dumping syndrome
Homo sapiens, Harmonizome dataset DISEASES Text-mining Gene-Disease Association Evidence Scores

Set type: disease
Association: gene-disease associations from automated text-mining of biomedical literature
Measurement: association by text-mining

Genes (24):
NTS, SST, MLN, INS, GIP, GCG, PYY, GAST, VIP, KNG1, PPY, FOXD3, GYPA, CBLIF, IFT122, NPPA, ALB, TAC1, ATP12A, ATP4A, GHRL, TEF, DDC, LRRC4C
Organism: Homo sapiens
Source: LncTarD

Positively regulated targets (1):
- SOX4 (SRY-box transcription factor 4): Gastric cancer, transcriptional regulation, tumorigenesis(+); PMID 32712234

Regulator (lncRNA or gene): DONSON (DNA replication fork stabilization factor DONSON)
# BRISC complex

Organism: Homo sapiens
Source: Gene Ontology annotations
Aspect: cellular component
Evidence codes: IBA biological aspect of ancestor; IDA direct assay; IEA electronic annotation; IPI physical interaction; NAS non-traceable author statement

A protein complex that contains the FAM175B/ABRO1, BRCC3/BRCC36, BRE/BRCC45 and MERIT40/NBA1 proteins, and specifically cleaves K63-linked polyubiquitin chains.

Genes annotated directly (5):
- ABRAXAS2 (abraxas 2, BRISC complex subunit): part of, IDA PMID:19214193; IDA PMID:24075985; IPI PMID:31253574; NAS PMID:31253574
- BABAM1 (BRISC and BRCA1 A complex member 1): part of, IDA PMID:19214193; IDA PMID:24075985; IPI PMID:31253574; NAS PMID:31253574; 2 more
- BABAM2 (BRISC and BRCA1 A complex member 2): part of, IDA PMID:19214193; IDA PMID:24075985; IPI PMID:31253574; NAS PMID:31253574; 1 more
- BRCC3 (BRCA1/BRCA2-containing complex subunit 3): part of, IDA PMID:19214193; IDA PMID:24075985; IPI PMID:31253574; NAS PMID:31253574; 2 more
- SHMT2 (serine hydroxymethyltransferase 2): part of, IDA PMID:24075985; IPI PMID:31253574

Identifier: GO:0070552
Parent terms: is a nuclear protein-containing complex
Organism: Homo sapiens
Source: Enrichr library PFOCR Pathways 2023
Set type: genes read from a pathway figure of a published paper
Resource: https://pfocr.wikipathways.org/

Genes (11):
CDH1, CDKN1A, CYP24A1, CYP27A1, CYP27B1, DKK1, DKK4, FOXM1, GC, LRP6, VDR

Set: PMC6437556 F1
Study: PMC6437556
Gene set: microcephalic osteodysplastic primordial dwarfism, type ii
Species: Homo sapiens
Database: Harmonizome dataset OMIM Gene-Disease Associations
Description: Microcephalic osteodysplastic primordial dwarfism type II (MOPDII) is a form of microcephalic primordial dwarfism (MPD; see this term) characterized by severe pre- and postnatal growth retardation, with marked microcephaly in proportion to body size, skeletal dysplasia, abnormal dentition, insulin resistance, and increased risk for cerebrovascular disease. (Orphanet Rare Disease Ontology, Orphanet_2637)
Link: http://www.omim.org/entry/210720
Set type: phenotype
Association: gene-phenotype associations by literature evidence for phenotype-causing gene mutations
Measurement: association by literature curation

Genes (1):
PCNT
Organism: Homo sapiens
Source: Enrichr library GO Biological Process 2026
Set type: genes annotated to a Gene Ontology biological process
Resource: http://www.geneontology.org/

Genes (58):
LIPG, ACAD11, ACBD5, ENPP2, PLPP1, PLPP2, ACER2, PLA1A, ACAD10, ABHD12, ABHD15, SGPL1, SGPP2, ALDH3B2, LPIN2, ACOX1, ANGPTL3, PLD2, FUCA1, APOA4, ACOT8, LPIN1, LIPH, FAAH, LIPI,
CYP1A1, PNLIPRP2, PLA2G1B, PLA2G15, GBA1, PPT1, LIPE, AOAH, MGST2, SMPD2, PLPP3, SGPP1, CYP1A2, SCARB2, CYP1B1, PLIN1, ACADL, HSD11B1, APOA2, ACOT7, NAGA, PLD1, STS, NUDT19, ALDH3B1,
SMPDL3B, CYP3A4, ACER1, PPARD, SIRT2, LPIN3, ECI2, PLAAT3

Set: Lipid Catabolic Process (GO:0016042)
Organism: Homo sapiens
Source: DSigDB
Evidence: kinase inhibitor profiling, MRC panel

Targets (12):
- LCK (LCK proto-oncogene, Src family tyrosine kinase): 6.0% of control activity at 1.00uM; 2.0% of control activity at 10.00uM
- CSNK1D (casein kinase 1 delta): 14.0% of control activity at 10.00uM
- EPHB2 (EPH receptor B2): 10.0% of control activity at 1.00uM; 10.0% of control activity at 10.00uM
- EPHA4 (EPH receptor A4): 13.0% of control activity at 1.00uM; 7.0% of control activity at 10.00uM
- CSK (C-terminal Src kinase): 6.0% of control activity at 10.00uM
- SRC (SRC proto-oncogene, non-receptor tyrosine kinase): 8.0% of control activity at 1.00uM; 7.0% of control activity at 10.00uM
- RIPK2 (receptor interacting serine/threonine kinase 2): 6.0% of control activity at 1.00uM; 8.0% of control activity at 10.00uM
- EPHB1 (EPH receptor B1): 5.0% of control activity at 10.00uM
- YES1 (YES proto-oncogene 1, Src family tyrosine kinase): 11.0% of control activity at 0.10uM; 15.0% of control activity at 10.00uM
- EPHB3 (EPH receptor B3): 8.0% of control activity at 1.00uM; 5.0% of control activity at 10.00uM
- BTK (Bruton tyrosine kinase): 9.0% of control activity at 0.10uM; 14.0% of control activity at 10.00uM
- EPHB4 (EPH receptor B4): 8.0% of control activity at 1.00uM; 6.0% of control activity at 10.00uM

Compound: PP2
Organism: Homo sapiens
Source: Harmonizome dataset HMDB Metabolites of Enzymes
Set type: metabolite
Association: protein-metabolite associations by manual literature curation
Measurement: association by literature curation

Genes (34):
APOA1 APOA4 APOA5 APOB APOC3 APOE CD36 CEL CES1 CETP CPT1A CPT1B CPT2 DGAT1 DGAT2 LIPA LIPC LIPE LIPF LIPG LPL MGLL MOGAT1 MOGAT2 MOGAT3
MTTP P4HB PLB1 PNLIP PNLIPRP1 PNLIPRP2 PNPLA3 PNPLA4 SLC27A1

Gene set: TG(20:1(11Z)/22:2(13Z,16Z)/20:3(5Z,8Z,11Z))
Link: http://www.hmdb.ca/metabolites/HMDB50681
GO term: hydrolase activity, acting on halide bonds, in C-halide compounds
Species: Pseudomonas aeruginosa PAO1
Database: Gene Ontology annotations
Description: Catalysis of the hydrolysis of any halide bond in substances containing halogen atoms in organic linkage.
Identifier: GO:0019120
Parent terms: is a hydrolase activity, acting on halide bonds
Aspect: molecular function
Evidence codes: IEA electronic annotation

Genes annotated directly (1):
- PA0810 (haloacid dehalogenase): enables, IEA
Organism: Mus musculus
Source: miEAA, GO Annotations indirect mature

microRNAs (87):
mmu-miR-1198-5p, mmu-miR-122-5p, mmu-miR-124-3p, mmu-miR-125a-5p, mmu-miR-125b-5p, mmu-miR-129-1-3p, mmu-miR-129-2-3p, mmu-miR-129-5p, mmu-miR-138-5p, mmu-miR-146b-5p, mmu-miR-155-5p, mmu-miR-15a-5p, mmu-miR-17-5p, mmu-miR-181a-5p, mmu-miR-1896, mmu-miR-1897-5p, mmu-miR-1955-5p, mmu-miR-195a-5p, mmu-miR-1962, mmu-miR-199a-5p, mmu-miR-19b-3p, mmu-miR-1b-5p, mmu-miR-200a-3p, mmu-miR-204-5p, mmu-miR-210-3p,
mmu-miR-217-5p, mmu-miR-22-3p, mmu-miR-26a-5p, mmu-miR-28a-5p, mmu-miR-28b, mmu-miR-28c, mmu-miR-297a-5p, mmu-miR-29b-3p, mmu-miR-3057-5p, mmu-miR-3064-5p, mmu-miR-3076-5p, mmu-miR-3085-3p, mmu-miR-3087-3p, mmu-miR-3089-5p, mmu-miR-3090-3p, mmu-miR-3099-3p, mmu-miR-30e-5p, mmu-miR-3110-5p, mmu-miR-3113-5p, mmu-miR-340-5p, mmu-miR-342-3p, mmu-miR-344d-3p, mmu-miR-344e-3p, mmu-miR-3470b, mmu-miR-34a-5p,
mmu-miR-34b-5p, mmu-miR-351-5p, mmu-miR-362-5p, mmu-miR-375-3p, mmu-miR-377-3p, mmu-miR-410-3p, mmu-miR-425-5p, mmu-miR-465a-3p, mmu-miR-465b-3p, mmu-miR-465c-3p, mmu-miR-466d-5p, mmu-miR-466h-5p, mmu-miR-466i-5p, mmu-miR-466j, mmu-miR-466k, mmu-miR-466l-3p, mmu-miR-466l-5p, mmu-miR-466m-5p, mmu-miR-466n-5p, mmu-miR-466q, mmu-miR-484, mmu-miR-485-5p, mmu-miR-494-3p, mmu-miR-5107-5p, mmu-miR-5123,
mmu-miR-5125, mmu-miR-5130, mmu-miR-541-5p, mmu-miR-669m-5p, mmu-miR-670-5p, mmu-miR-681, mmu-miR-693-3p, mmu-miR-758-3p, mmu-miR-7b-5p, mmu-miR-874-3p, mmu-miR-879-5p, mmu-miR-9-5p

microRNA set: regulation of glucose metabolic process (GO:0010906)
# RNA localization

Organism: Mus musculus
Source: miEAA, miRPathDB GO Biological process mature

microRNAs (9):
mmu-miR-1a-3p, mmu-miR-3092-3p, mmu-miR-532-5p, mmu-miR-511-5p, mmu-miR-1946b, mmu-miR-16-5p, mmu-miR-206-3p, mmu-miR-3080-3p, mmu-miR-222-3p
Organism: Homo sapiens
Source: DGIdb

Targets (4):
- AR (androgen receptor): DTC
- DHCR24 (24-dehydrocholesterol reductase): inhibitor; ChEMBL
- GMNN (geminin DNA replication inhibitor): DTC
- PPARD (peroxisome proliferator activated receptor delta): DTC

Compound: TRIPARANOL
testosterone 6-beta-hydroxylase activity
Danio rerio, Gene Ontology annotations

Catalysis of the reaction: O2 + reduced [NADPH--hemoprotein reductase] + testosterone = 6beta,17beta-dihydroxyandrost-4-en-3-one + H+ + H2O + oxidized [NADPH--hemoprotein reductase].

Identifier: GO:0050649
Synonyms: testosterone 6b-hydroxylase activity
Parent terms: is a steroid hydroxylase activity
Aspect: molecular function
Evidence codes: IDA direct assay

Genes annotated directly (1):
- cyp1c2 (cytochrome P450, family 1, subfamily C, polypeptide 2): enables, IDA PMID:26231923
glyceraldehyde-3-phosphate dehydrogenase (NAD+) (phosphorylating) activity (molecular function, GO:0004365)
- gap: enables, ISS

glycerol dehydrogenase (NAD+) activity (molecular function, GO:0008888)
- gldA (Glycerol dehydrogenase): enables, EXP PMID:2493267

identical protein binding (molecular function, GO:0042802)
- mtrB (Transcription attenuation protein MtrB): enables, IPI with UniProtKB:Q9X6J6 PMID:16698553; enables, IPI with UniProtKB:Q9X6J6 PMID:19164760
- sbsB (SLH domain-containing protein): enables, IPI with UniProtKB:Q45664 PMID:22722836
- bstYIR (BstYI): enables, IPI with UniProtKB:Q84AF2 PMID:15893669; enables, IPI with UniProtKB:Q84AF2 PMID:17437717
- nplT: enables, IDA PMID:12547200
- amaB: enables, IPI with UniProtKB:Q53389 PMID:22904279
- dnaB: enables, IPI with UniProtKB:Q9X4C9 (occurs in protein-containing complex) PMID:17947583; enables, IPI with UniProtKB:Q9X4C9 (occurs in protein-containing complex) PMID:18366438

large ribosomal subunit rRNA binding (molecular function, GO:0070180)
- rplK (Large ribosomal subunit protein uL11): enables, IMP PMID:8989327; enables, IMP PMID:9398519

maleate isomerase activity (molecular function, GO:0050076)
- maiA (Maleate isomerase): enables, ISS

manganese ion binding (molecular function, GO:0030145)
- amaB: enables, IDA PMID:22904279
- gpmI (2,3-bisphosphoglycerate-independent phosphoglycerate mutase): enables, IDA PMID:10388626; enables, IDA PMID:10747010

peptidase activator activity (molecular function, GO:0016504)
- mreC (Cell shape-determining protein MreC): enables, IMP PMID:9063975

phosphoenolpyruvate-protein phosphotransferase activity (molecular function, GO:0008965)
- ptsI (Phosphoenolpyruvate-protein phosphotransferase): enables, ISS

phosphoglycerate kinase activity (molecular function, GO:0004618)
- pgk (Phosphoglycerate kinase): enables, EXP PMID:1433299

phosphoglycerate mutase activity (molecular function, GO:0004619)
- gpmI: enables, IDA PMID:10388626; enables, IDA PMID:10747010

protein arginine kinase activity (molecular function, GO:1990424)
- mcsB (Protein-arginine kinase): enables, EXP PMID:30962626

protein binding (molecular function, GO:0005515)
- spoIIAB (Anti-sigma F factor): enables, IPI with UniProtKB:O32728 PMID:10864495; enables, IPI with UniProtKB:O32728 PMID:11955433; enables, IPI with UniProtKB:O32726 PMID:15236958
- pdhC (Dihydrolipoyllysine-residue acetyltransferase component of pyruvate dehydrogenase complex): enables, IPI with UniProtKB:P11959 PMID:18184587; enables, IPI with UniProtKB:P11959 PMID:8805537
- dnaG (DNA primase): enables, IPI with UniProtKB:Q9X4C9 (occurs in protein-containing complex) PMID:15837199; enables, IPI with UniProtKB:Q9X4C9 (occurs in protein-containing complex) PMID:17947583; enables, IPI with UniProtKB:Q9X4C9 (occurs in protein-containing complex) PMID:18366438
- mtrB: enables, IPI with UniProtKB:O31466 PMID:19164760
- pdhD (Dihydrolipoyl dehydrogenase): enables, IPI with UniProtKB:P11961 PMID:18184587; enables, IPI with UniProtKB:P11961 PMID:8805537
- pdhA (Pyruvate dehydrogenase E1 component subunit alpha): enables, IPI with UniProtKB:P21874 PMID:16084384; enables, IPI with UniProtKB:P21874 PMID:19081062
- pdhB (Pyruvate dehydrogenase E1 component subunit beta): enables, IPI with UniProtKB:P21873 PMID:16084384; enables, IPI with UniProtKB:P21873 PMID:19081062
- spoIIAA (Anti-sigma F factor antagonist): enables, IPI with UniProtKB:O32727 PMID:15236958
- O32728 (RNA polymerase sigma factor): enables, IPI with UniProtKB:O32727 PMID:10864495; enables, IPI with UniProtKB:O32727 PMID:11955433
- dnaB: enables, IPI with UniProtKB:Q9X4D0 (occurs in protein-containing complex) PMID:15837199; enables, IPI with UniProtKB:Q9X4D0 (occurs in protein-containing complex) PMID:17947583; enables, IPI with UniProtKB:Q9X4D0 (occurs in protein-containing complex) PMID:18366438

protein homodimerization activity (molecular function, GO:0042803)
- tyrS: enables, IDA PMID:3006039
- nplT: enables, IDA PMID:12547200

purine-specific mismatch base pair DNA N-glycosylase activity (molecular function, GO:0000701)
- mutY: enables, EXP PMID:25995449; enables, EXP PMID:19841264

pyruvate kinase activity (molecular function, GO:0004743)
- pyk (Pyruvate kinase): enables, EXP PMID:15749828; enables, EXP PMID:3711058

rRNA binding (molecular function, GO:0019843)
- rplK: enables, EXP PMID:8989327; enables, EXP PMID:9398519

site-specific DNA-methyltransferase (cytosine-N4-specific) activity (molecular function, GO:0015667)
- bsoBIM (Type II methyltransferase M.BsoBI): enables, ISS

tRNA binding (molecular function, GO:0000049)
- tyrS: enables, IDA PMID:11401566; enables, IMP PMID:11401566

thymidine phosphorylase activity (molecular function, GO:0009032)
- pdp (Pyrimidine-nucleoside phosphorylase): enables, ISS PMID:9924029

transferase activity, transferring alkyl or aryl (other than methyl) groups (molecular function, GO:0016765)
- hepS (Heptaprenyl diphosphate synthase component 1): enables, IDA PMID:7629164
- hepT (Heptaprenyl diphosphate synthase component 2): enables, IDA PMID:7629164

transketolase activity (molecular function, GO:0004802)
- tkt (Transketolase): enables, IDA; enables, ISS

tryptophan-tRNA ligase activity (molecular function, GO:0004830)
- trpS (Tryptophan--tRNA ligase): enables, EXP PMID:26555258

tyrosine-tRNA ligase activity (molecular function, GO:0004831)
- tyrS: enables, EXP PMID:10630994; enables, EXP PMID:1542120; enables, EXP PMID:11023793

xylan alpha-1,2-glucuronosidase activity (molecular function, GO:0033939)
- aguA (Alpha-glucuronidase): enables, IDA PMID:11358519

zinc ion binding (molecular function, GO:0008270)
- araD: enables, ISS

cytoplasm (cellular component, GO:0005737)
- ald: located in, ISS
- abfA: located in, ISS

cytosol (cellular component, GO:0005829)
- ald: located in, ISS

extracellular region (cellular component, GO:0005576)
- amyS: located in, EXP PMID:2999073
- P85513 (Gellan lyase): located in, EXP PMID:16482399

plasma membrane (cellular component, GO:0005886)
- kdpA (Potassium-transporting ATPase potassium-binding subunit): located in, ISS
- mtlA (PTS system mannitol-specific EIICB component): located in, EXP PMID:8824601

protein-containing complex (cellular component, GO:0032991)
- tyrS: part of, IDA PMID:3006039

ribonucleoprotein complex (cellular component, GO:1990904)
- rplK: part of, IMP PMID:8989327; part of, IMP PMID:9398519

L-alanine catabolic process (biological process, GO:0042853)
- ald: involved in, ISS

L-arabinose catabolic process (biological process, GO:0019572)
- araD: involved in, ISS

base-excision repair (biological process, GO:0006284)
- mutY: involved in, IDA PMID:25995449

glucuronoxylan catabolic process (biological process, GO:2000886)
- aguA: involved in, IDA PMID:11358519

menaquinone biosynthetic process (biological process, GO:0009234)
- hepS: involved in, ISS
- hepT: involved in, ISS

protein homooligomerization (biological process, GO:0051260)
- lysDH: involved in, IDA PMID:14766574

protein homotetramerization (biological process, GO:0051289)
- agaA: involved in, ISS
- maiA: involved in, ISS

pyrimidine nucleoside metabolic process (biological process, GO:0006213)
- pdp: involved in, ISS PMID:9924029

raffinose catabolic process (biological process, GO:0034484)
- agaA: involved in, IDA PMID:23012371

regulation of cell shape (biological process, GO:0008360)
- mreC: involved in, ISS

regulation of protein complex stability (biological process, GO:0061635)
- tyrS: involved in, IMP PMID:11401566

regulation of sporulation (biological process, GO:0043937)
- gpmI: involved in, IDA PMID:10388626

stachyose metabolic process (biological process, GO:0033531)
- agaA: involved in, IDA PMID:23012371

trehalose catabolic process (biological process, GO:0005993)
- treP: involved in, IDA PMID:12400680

★ ★ ★ ★ ★

Exercise description: Please return all lines in the material above that include the word "halide".

Answer for this exercise:
GO term: hydrolase activity, acting on halide bonds, in C-halide compounds
Description: Catalysis of the hydrolysis of any halide bond in substances containing halogen atoms in organic linkage.
Parent terms: is a hydrolase activity, acting on halide bonds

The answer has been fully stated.